Tennessee Cattlemen’s Feature: Margie Hunter

10533725_10204458608454942_5566558635109707175_nIn Tennessee, we have dedicated cattle producers working to raise the best beef they can, caring for the land and livestock…and providing a good life for their families. Today, we feature one of them: Margie Baker Hunter. Read about her love for the livestock and for her life on the farm…

How long has your family been involved in raising cattle?
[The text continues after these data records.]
# PD231139

Organism: Homo sapiens
Source: Probes & Drugs

Targets (4):
- FTL (ferritin light chain): biochemical pActivity 4.3
- MAPT (microtubule associated protein tau): biochemical pActivity 5.3
- POLB (DNA polymerase beta): biochemical pActivity 4.4
- TP53 (tumor protein p53): biochemical pActivity 7.1
LRRC42, SRRM1, GPX4, SLC5A4-AS1, ATP5PB, SNRNP35, ENSG00000279198, SAMD11P1, LOC107984918, ENSG00000274322, COCH, ADORA2A, BUD31, MTFMT, UBE2E2-DT, VSNL1, GUCY2GP, LANCL1, FTSJ3, TUBGCP4, RETSAT, LINC00612, NLRP14, PGGT1B, ENSG00000279859,
ENSG00000274798, COPE, IQCN, EPHX2, LAPTM5, TNRC18, AC139887.4, ENSG00000232098, AC080188.1, PTGS2, CERS4, NUDCD2, AC022509.4, RNU6-231P, AC064836.3, AL162713.1, ZNF211, ENSG00000271200, RALYL, PDHX, ENSG00000204709, AL161729.2, MFSD6L, NHLRC3, AC079790.1,
TTLL12, SLITRK3, TRA2A, PAWRP1, STEEP1, PDZD8, NUBP2, ARL6IP1, GLUD1, PLD3, TGM2, CAPN2, DEDD, NUDT9, POLE2, RNF212, AC016876.3, CKAP2-DT, ZNF843, ABHD14A-ACY1, COPS7A, TMEM138, FAM169A, OAZ1, MRNIP-DT,
H2AC10P, CREB3, LMNTD2, VWA5A, ENSG00000275468, TRIM59-IFT80, CNOT2, POLR2J, NECAB1, CASP7, RNVU1-22, AP001893.3, PGAM1, SLC28A2-AS1, NOP10, KIF23-AS1, NCAPG, ASF1B, GALNT2, CASZ1, C12orf57, CWC27, HEXA-AS1, SNORD61, EXOC4,
LMBRD1, MTCP1, STIMATE-MUSTN1, COA4, CPSF4, SLC25A22, BRINP1, IZUMO4, LOC101929270, ENSG00000237298, RABAC1, B4GAT1, CIZ1, NRSN2, ENSG00000259132, PSMD8, IGSF21, GAB3, MMP16, ENSG00000196096, ENSG00000269749, SLC16A11, WAPL, MORN2, WNT9A,
ME1, CYP24A1, NEURL2, FOXL1, KSR1, ELL2, ENSG00000245768, MITF, DCAKD, ENSG00000273129, CFAP298-TCP10L, DRG1, SDK1, CHCHD5, DNAH8, Z98752.4, ENSG00000225979, PCMTD1, RHOT1, RACGAP1, HES1, HIVEP3, RPL7A, BZW1-AS1, DSTN,
CFAP251, BRD4, AL356019.1, PHOX2A, COLGALT1, AC020910.5, CTU2, AC009403.2, PDCL, SIRT3, AC073842.2, DRD4, SCARNA18B, POLR2J3-UPK3BL2, CEP55, MANF, USP43, HNRNPR, HOXA10-AS, ZMAT5, ENSG00000261147, RAD9B, SFR1, MIRLET7I, RND1,
ENSG00000261459, ENPP1, IRAK4, ENSG00000264148, L3HYPDH, CASP8AP2, MCM3AP-AS1, ZNF350, C3orf38, SSH1, USP13, HECTD2, RN7SL402P, ENSG00000260430, EPM2AIP1, TLE6, SCARNA2, METTL14, ZNF780A, SIAH1, LENG1, DNAH17, AC055811.3, BNC1, PRSS23,
LACTBL1, GPLD1, GRK3-AS1, SYN1, TUBB8P1, ARF1, SH3TC2-DT, LRRFIP2, TENT4A, CRY1, MIR219A2HG, SNORA13, CMPK1, CHRDL1, ARPC4-TTLL3, TSPAN5, COPS8-DT, AC073046.1, CNPPD1, NCSTN, HOXC-AS2, ARMH4, ARMC8, DNAH14, NPHP3-ACAD11,
MROH8, LRPPRC, KLHL35, ARL5B, DHX35, MIR6804, ATP5F1A, PSEN2, KNTC1, TBCB, SAC3D1, OCEL1, MT-TF, LDB1, VPS37D, LZTFL1, GOT2, XBP1, MIR6819, AHRR, DDX51, SYCE1L, CDHR2, ZNF460, MYO15B,
FHOD1, LRRC59, DLX6, ENSG00000282278, RBM5, PLK3, LIN7C, KLHL11, ST6GALNAC6, CTPS1, LOC101927608, SCAMP4, SNORD58A, KLRG2, RNVU1-31, FER1L4, SLC41A2, SKA2, DUSP14, FAM194C, SUGCT, EXOSC8P1, COL17A1, HMX3, EIF3G,
DNAJC1, CCT8, ENSG00000279584, KRT18P55, ENSG00000280422, ZNF563, GCNA, LNCTAM34A, AMER3, ENSG00000272967, CES3, PTK2, CNIH3, RCOR1, SH3BP1, HPCAL1, LMO1, BMP2K, ALG1, FREM1, SAFB2, ENSG00000233483, RCSD1, TMX2, PARP3,
PTBP2, MIR4754, PDZRN3, GBX2, RPA1, RARS2, LINC02395, CA12, PPP4R4, PPP2R5C, LRRC32, ENSG00000283201, SLIRP, AC011445.1, SP8, TUBGCP5, PLEKHH3, YPEL3-DT, CKS2, SNRPE, SIN3A, ACY1, INPP1, ZNF787, ENSG00000177418,
ENSG00000275198, SRM, WWC2-AS2, KIFC1, SLC9A1, ZDHHC9, DCAF1, GBX1, ENSG00000263312, NKX6-1, CXCL8, SAMD3, C20orf144, ENSG00000260018, KLHL5, ENSG00000231920, GPR176-DT, PRR12, ENSG00000249216, ENSG00000233797, BICD1, KIAA0319, NFKB1, AC012358.3, ID3,
DNAI1, EBF3, ENSG00000259655, TMEM192, WRN, INSIG1, TLL1, AC022784.3, CLTA, ENSG00000223375, NKAIN4, ENSG00000279691, TTC12, PARP1, ARHGAP26, USP42, ENSG00000253553, LOC124900275, ENSG00000272921, NEUROD6, ATP13A4, TTC23, ABT1, NRG2, MRPL9,
TSNAX-DT, LOC105371734, AC012150.1, MGAT5, SLC35E1, ZBTB35, SP5, THG1L, PRELID1, PHC2, CYP20A1, TXNRD1, SMC3, MDH2, ARID2, MATR3, CORO1C, CCDC39-AS1, RASSF7, ELANE, PNPO, LINC03234, KCNJ5-AS1, SLC9A9, AP005137.2,
AL590714.1, ZRANB2, ACOT2, ENSG00000258957, APEX1, CENPBD1P, ATG101, IRS1, AL034548.1, CPAMD8, MTURN, TXNIP, PLIN2, RPAP1, HSD17B4, RABGEF1, SMG1P3, ERCC1, KPNA3, WDR36, BX255925.1, ITGB8, ENSG00000256100, AC141002.1, RNF224,
UFD1-AS1, BARX1-DT, LINC02408, UQCC2, PRDX5, MARCHF4, ASCC3, TBC1D5, COX5A, ZNF280D, RBBP9, EFCC1, EPSTI1, STK38L, SCNN1A, SLCO3A1, EFCAB11, SPATS2, ZNF675, ADAMTS1, CDK5, CCDC117, RIPPLY2, WDR83OS, LOC645967,
RAB3D, RPAP3, ANKRD12, NEMP2-DT, KIF20A, ENSG00000233656, SOWAHC, CCPG1, LMCD1, IL12B, TUBB4B, COQ10B, SMNDC1, HNRNPL, ENSG00000279069, RPL17P39, TSEN54, MORN5, LHFPL6, JAZF1, ZNF615, SELENOM, ENSG00000267422, IGHD1-14, TTI1,
MYO1E, CMIP, CINP, KDM8, ATXN7L3, USP3-AS1, TSTD2, OLR1, NHP2, ANTXR2, SPCS2, FZD1, RN7SL555P, MAST3, LINC01508, AC008735.1, FZD5, SLC30A1, SIVA1, ROR1, EIF3K, RFT1, PLEKHH1, ESYT2, SEPTIN5,
REV3L, ERMAP, APBB3, ENSG00000266969, PREP, CYP26A1, AANAT, KCNE5, WDR77, GALNT6, ODAD4, AC120024.1, SUFU, SLC25A45, ENSG00000264772, APLP1, YWHAE, JTB-DT, FOXL2NB, GPR39, RAB1A, MIMS1, TMEM245, LIX1L-AS1, ALG13,
SNORC, TAF6, C12orf75, SLC35E2B, CHD6, HOXC4, GNB1-DT, LRTM1, IL10RA, FBXO25, ADAM8, ZNF480, ENSG00000213612, BMP2K-DT, SNTB1, ANP32B, ISY1, PALLD, TACC2, TGFBR2, LINC02202, ENSG00000282527, DNAJC13, FGFR1, MT-TY,
AL691482.3, MVK, BRI3, AGBL1, RFXAP, SLC5A10, UTRN, EGFLAM-AS5, PDSS1, DUSP8, GAMT, STRA6, ZNF230-DT, PUF60, ENSG00000255508, SEMA3F, SSPN, ZNF641, PUM3, SSU72, MT-TH, ALOX12B, ATAD3B, ENSG00000230695, ZNF562,
MTARC1, KAZALD1, OSBPL9, AC025287.3, ENSG00000227036, ORMDL2, MT-ATP6, ZNF234, ENSG00000248121, PKD2L2, SRGAP1, KCTD18, ZNF407, FANCM, MIR34C, HMGN1, ST3GAL2, AC064801.1, ZBED8L, ARSK, TMEM50A, ARID4B, WNK2, PSMD14, FBXO41,
PGAP6, ELK4, MBLAC2, TMUB2, YKT6, PAFAH1B2, TRIM69, RFTN1, PCOLCE, NTRK2, XKRX, AC123595.2, ENSG00000236269, RBPJ, MTRES1, ENSG00000280233, EGR3, NELFCD, AC019257.2, MOB1B, COMMD1, ZNF12, SECTM1, DNAJA2, AC012507.3,
FARP2, CAMK4, ENSG00000248511, PHGDH, DECR2, SHARPIN, RPL7P28, DEDD2, AC003986.2, MIR6841, SEC22B, MIDN, ENSG00000237945, CDH3-AS1, SFT2D2, RNU6-660P, ENSG00000255432, RPL18A, RAB37, ARID3C, ADCK1, PLCD3, SLITRK5, KIF1C, DDX28,
PHLPP2, LSM7, TBL3, SRSF10, SGPP2, LETR1, KIF13A, DDX19A, CC2D2A, TEX14, AC127496.5, SNORA16A, ENSG00000235636, SLC22A23, RBM8A, CCNJ, ENSG00000220347, TONSL, CCDC185, SRP68, FGF8, ANKRD10, UTP18, NEMP1, NOC3L,
S100A2, OXR1, CLDN14-AS1, HMG20B, BDNF, ENSG00000273049, NUCLEOLIN, AC008875.1, CEP152, CAPN10, ENSG00000260657, GNE, MAD2L1BP, MRPS33, ZNF512B, LAMA4, MID2, ENSG00000267228, YPEL3, SRRM3, PKN3, LOC100422399, UTP14A, DPP3, TNFSF12,
STX5, PLA2G6, IQUB, GMNN, U2AF1L4, TGIF2, FAS, RALGDS, GATD1, FHIP1B, GCAT, RPL10, ZNF143, CGAS, SLC35A2, ENSG00000232412, ZBTB12, SRSF6, ENSG00000259843, SCIRT, RNA5SP21, AL353801.3, MIDEAS-AS1, ENSG00000248235, AC022007.1,
RABL3, DNAJC3, NLRC5, TDH, AC110769.2, MAML2, RNU6-302P, GPC3, SOX9-AS1, RNU5A-8P, SDHC, SYNRG, LINC01779, POU3F1, WDR82, FAM53B, PCNX4, GPX3, NOL11, CEND1, PTCH1, PLEKHF2, IMMP2L, TP53, ZNF226,
SLC25A51, SUSD5, EIF4G2, ENSG00000261017, AC008443.3, MIR574, ENSG00000262660, RMDN3, C11orf24, ENSG00000279147, LINC01495, GTF2IP4, MINDY3, HOXC6, ENSG00000255439, ILF3, BMS1P1, VDR, FAM32A, MIR4470, FANCG, WARS1, ARMC10, EPM2A, AC008115.3,
MIR4733, NDOR1, WDR41, ENSG00000271727, LOC124900430, ENSG00000228350, PPP1R7, COQ10A, ADPRS, AC022098.4, EXOG, SUPT16H, ENSG00000248101, AC008735.2, RBCK1, GPHN, FIS1, PCDHGC3, ZEB1, SYNJ2BP, MIR193BHG, ENSG00000255121, MAGT1, ENSG00000270598, ENSG00000228432,
RPL30, ST6GAL1, FBXL18, API5, MIGA1, SNHG21, C1QTNF6, CARHSP1-DT, NAA80, LIN54, RNF167, RCAN1, DOLK, LOC105369728, ZNF321P, ENSG00000271677, ITGB1-DT, CTNND1, TEFM, ENSG00000223799, OPHN1, CATSPERE, MYO7A, EIF1AD, AC245052.1,
ALDH5A1, SNRPD1, MIR3181, KCNS3, IER2, CLDN16, DNMT3A, MIB1, ACTN1-DT, MLLT1, EEFSEC, C11orf21, CD46P1, VMP1, ZNF295-AS1, ENSG00000275646, SPATA22, RASGRF2, ITGB1BP1, ENSG00000218586, EPS8, COPB2-DT, NEUROG2, GOLPH3, ENSG00000263212,
FNTB, H2AC15, SAMD8, TMEM134, MTRES1P1, GTSE1-DT, STXBP2, TSC22D3, NGF, RAB35, BEGAIN, EXT1, ITPR3, ASTN1, ZNF292, NMT1, ENSG00000267120, BTBD7, KCNJ5, CTTNBP2NL, RTKN2, ITCH, ENSG00000230530, ABCA5, TMEM128,
NBR2, ENSG00000268061, TIGD5, ENSG00000279771, C2CD5, AC078929.1, ZNF717, RGS9BP, APBB2, BORCS7, AC013726.1, ZDHHC1, GLT8D2, SLC25A42, CBARP, ENSG00000272259, LRRC46, WDR5B-DT, PPP2R5B, LDHA, AC009097.4, NAA35, TMC7, DNAAF9, KSR2,
SMPD3, AAAS, FUNDC2, SPATA2L, TADA3, MTX2, MYL5, SYCE3, DYNLT2B, MPDU1-AS1, FGFR1OP2, MSRA, ENSG00000244627, PAK1IP1, PPIB, FZD7, LINC00533, AL132857.1, RRM1, HOXC12, ANAPC7, SANBR, FAM222A, AL357078.1, CCT2,
STK25, HLA-DMA, ZNF845, TAF12, COX16, CALCOCO1, CCNT2, AC100778.2, TUG1, H3C4, PASK, RPS6KB2, ZNF146, AC005625.1, RASA2, AP1G2, ENSG00000197943, SEMA3G, PLSCR1, ERN1, AFDN, AC116025.2, PPHLN1, EXOC6, PUDP,
RNF213, ENSG00000233396, AL513542.1, ZNF580, ABCC5-AS1, FABP3, MED16, ACAP3, HEXD, SOD1, FBXO2, ENSG00000272438, LINC01730, ENSG00000273270, LOC729732, CPNE9, GK, ANKS1B, PCGF3-AS1, F7, NFRKB, DDX17, RASGRP2, IWS1, SPTLC1,
KLF7, SLC35E3, TTC31, STON1, ENSG00000258999, ENSG00000232487, HTRA2, EGFLAM, OGFOD3, NKX3-1, WDR91, LPP-AS2, MEPCE, ENSG00000256879, IGLVV-66, LINC00605, PTENP1-AS, ENSG00000268083, ENSG00000238085, METTL1, SH3TC1, SKOR1, FBXL5, LPP, ENSG00000278934,
TBK1, PALM3, AC068389.2, ABCG2, SPRY1, RTF2, DYNC2I2, MICOS13, DEPDC1, VAMP7, ENSG00000232273, TASOR2, AAMP, SEPHS1, EMG1, DLEU1-AS1, NUP88, PJA1, RNF152, SLC9D1, AC092944.1, ANKRD26, RETREG2, HEATR6, GAS6,
APP, CLINT1, PPP1R16A, ANKRD17, SLC1A2, E2F6, FBXW4, CEP170, ZBTB24, PLEC, ENSG00000249307, SYT3, NUTM2A-AS1, ZNF133, CARMIL3, MIR4706, KIF19, PDE1C, ENTPD8, FXYD6, AC092720.1, AL353771.1, ZNF653, NRAS, RAD21L1,
ENSG00000271581, LRRC8E, ACOT13, AGPAT4, MIR4638, CHKB, CZIB, RPL10A, FSIP1, ENSG00000237193, AC084018.2, RPS2P46, SLC11A2, ZCCHC17, FAM174B, LOC100506235, CENPI, SNORD83B, WDR12, ZER1, CSE1L-DT, C8orf76, ZNF778-DT, SNCB, FOXL2,
ENSG00000259088, HRAS, CHD4, CAD, MRPL28, CCDC200, BOLA1, SYPL2, L1CAM-AS1, FRZB, SUSD4, SNORD26, MYL6, ENSG00000264058, CALM3, KRR1, NOP9, RTL8B, PWP2, CETN1, PPP1CB, IFIT1, EMC3, SAXO2, CERCAM,
UBAP2, FBXL19-AS1, NDUFB2-AS1, ASPHD1, MAN1C1, SVEP1, CFAP298, ZNF549, SRP14, AC034102.4, FLVCR1, TRAPPC6A, RNLS, CACNA1H, ENSG00000234233, ADAMTS7, ENSG00000260342, OGFRL1, RPL26L1, AL358472.4, ERGIC3, ENSG00000275948, ZNF789, AC005546.1, ENSG00000273179,
ENSG00000273025, CBX1, PIK3CA-DT, RNU2-2, AHI1-DT, SEC23B, NLE1, IRX4-DT, ENSG00000228791, KCNAB3, ENO2, LRRC41, CDHR1, MARCHF7, AC087521.3, HSPA1B, TEC, TCFL5, RRAS2, SLC12A9, E2F7, MRPL39, NVL, PIAS1, ACYP2,
HTATSF1, FNBP1L, PDE6D, LINC03008, ENSG00000280161, PLSCR3, CREBL2, WDR45B, IDH2, PRKCD, CNP, UBLCP1, ENSG00000272894, NAE1, PPIL4, MOCOS, ARL13B, RASGRP1, NIPA1, MARK1, RPL7L1, SLC25A20, CSGALNACT2-DT, WDR53, SMDT1,
PUM1, WNT16, AL731577.2, SNORD96A, ENSG00000186854, GAD2, AL353708.1, CASP6, ZNF16, BRWD1, IZUMO1, PMS2, ESF1, MRPS34, EOGT, ZNF527, MRPL38, SDCBP2-AS1, ETS2, AC010907.2, H2AC11, MRPL51, ENSG00000236118, USF1, BUB1,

Tell us about how it got started.
Hunter Farms has been at the same location for 3 generations.  It started as a dairy farm and switched to beef cattle in the early 1990’s.  I grew up on a commercial cow calf farm in Kentucky and both my husband and I have been involved with raising cattle our whole lives.

Tell us about your farm today.
Today we raise mostly purebred Angus.  We also have some commercial cows that we use a Hereford bull on and sell calves through the Upper Cumberland Beef Alliance, which is part of the Tennessee Livestock Producers.  We have purchased cattle from other purebred producers and even flushed two of our cows to improve our genetics, and also use artificial insemination to bring in new bloodlines.  David spends a great deal of time comparing bulls to try and find the perfect match for our cows.  Since we raise replacement heifers, he focuses on bulls with good maternal traits, but we also want cattle that will grow well.

What was your favorite part about growing up on the farm?
My favorite part about growing up on a farm was getting to work alongside my dad.  Being outside and working with livestock were just added benefits.  David worked with his father in the dairy, and learned the value of hard work at an early age.  We both learned the value of hard work and how to appreciate what we have from growing up on a farm.

What have been some of the trials you or your family has had to overcome?
The weather is a big one that we have no control over.  A drought year that lead to poor pastures and lack of hay is one trial.  Another is volatile cattle markets.  We are fortunate right now to be selling some of the highest cattle we’ve ever sold.  But any producer will tell you that prices can drop at any time.  A third trial is dealing with animal activist groups.  Most of these groups try to portray farmers in a negative manner, and if the public took the opportunity to ask a local farmer, they would see that farmers are hardworking caretakers of the land and their animals.

10329279_10203882007920289_7376703325778794262_nWhat is one thing you wish more people knew about life on the farm?
Farming is a job that can be 24/7.  During harvest time extra hours are spent in the field – whether with row crops or hay.  Calving season can be round the clock as well, making sure the new heifers are checked on regularly and that they have help they need if necessary.  Farming is not just a job, it’s a way of life.  It’s what we do each day, and we do it because we love it!

What does it mean to you to be able to work with your family every day?
Watching the grandkids help out on the farm is one of the most gratifying things in my life.  Being able to work alongside my husband in our cattle operation is another.  I do work off the farm, but love being able to help out any time that I can.  David has said quite often that what he does is not a job – it’s what he loves!

Do you have any advice for young Tennessee cattle producer about the business?
Get involved with groups like the Tennessee Cattlemen’s Association both in your county and at the state and national levels.  They have many educational meetings where you can learn about new and innovative practices that you can use on your own farm.  Know that there will be times when the market is good, and be ready if it drops.  And always remember, you have the best job around!  You’re never going to work if you love what you do!

10801491_10205308112692017_921856730033510601_nWhat’s your favorite beef dish?
I think steak is my favorite, but I really like beef in general.  I do appreciate what the Beef Industry Council does in using creating new beef dishes from less desired cuts, through research and development.  The Flat Iron steak is a good example of this, and with a portabella mushroom and cheese on top it is awesome!

Is there anything else you can share with us?

Even as a kid, I always felt that farming was what I wanted to do when I grew up.  I am just thankful that I found a wonderful husband that I am able to share my passion with.  Taking care of the land and our animals – it’s not just a job, it’s what we love to do.